Work request: Starting at the line with "Akt3/Akt2/Akt1 -> Jun;" and going on through the line with "Tnfrsf13c -> Map3k14 (indirect effect)", reproduce each line in the records below exactly and nothing more.

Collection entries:
_ _ _ _ _ _ _
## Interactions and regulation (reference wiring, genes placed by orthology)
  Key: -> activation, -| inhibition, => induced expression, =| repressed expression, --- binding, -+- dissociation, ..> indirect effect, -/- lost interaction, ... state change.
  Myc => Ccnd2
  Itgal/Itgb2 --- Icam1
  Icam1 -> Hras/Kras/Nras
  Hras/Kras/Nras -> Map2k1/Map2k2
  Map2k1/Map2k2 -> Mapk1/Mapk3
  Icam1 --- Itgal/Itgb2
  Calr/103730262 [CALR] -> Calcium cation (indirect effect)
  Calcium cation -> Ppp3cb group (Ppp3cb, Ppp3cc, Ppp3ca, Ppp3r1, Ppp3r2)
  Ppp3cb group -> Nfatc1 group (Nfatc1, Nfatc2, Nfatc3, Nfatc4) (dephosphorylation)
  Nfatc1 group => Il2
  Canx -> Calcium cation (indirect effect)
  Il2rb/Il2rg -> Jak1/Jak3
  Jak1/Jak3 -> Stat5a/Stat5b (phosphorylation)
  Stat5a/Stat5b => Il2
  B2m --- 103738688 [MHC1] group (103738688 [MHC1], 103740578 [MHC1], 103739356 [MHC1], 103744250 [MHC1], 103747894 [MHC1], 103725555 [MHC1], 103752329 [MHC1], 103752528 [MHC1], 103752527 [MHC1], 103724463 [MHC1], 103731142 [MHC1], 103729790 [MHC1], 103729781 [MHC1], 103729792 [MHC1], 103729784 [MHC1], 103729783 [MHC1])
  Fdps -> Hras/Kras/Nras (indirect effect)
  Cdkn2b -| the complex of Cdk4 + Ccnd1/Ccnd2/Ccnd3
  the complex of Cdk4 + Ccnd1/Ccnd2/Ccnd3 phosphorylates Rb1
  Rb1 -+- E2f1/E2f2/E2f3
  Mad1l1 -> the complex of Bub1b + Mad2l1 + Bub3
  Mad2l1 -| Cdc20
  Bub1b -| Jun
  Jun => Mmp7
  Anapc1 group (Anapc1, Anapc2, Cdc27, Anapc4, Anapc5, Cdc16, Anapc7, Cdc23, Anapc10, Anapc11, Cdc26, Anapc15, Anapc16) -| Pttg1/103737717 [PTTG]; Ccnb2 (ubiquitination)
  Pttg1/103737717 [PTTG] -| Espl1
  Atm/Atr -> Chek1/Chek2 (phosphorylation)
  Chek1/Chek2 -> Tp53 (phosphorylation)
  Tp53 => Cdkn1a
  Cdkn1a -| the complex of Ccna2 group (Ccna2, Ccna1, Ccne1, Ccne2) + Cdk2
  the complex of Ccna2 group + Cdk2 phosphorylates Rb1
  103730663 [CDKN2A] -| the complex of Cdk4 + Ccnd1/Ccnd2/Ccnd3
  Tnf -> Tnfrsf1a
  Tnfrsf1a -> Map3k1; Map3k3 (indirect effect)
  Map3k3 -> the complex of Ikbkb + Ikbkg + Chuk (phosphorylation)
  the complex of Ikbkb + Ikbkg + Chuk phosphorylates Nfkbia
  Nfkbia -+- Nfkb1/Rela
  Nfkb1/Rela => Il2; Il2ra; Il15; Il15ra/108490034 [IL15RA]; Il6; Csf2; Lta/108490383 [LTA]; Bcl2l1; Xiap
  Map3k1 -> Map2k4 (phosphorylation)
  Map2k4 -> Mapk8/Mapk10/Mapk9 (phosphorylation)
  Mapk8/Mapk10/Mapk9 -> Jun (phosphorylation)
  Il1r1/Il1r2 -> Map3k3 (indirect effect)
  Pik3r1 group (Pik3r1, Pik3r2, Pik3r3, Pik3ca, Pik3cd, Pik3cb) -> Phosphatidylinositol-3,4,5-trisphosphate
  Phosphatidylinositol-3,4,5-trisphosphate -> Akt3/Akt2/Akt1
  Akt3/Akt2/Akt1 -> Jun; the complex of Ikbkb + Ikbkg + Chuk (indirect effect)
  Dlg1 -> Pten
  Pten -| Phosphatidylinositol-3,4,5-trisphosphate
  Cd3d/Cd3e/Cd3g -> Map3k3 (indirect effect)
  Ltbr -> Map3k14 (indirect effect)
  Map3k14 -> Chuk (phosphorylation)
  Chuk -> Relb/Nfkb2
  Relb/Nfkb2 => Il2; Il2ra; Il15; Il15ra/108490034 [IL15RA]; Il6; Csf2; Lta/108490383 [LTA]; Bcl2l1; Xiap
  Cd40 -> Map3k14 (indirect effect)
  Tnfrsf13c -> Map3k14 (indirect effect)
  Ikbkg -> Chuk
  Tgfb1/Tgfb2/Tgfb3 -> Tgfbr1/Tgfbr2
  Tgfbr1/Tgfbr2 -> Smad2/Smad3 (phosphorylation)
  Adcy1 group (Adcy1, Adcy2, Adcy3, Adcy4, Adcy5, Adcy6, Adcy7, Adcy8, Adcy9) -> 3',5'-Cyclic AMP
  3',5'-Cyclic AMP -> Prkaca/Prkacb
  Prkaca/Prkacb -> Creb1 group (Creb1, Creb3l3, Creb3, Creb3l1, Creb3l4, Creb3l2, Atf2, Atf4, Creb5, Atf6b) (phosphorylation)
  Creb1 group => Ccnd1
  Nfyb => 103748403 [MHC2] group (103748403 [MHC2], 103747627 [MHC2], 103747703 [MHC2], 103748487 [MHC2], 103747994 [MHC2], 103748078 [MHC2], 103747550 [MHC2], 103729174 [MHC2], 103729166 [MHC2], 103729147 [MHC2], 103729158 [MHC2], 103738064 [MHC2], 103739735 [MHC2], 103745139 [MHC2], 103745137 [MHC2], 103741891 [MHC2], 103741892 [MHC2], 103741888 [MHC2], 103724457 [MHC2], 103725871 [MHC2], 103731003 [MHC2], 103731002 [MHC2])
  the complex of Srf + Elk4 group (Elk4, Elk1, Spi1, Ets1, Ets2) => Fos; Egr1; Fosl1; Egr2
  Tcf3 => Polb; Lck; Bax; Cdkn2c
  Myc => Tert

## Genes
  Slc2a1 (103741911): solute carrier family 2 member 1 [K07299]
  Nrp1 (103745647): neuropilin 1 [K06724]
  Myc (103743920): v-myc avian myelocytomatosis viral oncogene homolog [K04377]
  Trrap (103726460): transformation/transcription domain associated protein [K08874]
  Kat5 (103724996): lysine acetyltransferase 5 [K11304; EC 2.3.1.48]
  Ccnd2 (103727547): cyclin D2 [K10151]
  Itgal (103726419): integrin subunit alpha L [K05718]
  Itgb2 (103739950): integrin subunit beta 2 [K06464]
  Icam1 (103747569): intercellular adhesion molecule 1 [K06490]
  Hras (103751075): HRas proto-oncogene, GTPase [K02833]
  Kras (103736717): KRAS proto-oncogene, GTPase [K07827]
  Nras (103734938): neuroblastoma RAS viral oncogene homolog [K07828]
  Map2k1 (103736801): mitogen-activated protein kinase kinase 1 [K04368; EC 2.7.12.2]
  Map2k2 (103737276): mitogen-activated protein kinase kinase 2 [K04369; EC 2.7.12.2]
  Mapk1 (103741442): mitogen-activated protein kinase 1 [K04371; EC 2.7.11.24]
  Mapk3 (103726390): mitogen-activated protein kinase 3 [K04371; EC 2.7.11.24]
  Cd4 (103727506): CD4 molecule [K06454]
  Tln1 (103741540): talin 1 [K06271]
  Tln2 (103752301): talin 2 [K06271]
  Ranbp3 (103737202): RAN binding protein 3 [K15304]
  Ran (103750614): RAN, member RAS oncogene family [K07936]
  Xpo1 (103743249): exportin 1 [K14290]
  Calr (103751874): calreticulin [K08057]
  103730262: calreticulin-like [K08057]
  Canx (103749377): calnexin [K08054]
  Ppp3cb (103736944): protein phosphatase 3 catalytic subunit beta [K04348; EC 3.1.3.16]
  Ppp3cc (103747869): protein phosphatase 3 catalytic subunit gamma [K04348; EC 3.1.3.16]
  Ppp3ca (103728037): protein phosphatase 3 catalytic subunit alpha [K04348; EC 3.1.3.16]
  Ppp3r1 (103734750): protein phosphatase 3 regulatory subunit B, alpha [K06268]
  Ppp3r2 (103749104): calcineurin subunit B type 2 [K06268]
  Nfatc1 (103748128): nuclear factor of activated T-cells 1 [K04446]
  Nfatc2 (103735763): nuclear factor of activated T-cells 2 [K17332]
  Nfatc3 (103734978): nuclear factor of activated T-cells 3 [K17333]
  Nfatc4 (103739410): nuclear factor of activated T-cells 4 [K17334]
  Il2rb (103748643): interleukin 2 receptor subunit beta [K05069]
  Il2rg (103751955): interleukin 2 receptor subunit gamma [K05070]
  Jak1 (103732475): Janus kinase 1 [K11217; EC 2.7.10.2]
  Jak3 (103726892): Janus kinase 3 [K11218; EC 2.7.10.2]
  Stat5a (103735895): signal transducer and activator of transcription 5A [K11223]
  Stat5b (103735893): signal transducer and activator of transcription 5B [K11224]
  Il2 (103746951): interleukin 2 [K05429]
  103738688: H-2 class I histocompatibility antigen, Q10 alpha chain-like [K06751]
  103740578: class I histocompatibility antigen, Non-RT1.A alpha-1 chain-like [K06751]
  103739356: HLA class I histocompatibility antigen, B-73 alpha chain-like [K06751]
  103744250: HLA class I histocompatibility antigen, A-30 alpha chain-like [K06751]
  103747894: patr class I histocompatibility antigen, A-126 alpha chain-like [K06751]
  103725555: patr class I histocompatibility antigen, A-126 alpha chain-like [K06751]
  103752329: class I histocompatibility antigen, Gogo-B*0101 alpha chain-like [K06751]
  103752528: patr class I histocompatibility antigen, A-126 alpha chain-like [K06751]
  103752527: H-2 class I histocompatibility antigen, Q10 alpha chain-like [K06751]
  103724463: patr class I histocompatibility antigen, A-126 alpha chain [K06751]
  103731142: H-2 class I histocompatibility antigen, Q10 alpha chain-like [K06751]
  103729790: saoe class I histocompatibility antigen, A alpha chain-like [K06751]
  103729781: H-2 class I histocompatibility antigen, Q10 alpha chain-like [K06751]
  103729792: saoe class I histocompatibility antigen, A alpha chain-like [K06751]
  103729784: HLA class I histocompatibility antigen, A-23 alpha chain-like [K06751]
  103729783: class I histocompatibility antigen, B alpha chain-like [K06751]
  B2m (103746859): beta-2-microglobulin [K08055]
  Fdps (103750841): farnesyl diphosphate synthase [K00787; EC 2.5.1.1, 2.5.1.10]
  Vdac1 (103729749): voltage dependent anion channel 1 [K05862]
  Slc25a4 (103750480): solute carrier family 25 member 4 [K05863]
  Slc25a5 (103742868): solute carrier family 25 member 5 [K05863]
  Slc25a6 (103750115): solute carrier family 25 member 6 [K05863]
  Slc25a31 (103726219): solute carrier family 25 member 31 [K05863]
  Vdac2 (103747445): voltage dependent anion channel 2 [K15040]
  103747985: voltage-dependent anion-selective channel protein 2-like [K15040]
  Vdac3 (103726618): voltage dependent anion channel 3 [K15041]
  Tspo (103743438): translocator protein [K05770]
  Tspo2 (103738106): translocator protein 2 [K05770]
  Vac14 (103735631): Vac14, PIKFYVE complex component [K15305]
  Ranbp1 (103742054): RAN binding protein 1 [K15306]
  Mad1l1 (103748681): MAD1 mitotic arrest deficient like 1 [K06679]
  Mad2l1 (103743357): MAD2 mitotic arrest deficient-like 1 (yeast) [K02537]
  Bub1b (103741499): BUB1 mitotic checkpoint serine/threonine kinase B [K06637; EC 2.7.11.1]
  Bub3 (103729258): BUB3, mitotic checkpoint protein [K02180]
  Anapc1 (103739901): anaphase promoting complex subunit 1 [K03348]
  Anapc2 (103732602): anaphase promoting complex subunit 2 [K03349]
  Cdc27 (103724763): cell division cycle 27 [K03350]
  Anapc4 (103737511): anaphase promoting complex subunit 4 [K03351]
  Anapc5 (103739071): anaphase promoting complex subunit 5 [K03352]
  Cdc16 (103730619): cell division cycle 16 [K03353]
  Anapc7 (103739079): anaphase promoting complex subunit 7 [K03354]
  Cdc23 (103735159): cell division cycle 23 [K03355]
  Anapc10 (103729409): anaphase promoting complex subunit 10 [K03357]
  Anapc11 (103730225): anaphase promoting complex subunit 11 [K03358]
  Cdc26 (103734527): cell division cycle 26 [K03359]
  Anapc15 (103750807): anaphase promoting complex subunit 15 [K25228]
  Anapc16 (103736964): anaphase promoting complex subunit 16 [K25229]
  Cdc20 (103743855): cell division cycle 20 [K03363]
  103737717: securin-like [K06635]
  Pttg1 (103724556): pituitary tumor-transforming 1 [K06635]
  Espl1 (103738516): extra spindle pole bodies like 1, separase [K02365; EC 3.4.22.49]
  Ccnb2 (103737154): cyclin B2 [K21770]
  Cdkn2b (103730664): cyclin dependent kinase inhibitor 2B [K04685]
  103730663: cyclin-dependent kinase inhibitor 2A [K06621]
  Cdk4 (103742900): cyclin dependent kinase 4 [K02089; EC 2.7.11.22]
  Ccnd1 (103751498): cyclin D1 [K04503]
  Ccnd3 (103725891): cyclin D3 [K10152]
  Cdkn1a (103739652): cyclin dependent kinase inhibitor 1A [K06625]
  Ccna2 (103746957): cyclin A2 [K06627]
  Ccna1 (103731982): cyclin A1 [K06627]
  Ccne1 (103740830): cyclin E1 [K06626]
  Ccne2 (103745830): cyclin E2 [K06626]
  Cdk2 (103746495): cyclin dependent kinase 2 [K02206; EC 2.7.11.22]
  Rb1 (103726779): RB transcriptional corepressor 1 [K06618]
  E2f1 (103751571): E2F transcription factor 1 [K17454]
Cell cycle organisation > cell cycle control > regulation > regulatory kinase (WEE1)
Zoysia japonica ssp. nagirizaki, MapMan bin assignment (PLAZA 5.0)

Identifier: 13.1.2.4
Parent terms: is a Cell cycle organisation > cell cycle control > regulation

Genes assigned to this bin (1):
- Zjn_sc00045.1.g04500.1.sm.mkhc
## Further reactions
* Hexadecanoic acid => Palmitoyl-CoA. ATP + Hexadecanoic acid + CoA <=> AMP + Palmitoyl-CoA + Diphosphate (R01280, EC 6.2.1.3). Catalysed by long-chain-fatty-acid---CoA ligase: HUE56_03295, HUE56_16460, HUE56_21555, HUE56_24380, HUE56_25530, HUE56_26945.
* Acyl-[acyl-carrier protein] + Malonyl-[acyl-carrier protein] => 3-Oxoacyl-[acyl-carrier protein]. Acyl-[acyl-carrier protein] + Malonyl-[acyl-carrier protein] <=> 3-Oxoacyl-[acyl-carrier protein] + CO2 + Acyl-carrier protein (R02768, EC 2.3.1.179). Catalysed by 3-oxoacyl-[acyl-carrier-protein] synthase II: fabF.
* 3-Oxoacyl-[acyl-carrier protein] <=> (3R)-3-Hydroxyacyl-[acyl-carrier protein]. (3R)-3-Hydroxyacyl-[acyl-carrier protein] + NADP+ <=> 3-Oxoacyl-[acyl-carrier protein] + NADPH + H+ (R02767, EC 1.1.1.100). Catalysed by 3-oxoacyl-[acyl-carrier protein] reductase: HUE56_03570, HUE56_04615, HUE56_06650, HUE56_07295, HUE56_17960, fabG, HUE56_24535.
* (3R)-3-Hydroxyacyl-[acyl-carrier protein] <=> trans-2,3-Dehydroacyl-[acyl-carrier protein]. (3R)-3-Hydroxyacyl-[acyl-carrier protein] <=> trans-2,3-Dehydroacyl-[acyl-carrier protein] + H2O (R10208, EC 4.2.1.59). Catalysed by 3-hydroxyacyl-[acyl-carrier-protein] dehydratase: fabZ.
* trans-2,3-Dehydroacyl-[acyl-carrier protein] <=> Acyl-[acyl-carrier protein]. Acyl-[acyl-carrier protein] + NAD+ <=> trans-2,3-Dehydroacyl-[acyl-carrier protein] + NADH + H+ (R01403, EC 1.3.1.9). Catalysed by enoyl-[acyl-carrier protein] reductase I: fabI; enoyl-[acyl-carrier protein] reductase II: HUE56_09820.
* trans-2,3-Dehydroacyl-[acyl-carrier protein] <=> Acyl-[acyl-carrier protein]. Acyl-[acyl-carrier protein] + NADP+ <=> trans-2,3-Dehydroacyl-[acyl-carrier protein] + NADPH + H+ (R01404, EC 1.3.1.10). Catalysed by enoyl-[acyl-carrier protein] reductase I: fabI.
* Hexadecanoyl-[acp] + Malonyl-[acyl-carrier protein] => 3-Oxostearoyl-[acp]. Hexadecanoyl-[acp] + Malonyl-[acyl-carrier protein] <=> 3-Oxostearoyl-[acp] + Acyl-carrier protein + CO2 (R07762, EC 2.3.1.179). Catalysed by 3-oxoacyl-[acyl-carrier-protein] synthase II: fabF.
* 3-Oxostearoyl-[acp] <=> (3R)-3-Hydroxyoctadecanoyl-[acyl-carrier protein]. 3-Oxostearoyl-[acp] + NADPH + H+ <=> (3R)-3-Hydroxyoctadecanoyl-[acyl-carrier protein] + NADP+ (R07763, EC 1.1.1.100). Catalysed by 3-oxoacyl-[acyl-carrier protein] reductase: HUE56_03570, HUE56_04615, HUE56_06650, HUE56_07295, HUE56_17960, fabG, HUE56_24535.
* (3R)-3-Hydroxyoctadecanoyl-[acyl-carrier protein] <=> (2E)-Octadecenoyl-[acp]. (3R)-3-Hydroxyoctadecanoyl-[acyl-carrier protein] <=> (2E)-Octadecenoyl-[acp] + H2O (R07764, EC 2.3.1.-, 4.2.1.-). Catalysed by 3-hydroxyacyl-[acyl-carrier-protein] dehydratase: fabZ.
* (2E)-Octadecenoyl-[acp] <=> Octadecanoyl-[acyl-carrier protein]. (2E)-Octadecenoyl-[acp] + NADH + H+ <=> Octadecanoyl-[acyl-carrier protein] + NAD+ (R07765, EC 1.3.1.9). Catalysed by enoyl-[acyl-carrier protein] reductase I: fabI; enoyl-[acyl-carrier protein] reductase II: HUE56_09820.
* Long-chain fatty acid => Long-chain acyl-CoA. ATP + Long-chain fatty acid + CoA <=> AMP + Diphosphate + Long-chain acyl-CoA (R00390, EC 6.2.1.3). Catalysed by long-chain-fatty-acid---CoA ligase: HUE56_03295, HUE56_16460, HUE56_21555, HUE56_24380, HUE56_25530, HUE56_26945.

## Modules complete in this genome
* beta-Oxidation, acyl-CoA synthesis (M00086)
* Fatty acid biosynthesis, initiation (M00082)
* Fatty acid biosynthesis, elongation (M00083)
_ _ _ _ _ _ _
Task output:
  Akt3/Akt2/Akt1 -> Jun; the complex of Ikbkb + Ikbkg + Chuk (indirect effect)
  Dlg1 -> Pten
  Pten -| Phosphatidylinositol-3,4,5-trisphosphate
  Cd3d/Cd3e/Cd3g -> Map3k3 (indirect effect)
  Ltbr -> Map3k14 (indirect effect)
  Map3k14 -> Chuk (phosphorylation)
  Chuk -> Relb/Nfkb2
  Relb/Nfkb2 => Il2; Il2ra; Il15; Il15ra/108490034 [IL15RA]; Il6; Csf2; Lta/108490383 [LTA]; Bcl2l1; Xiap
  Cd40 -> Map3k14 (indirect effect)
  Tnfrsf13c -> Map3k14 (indirect effect)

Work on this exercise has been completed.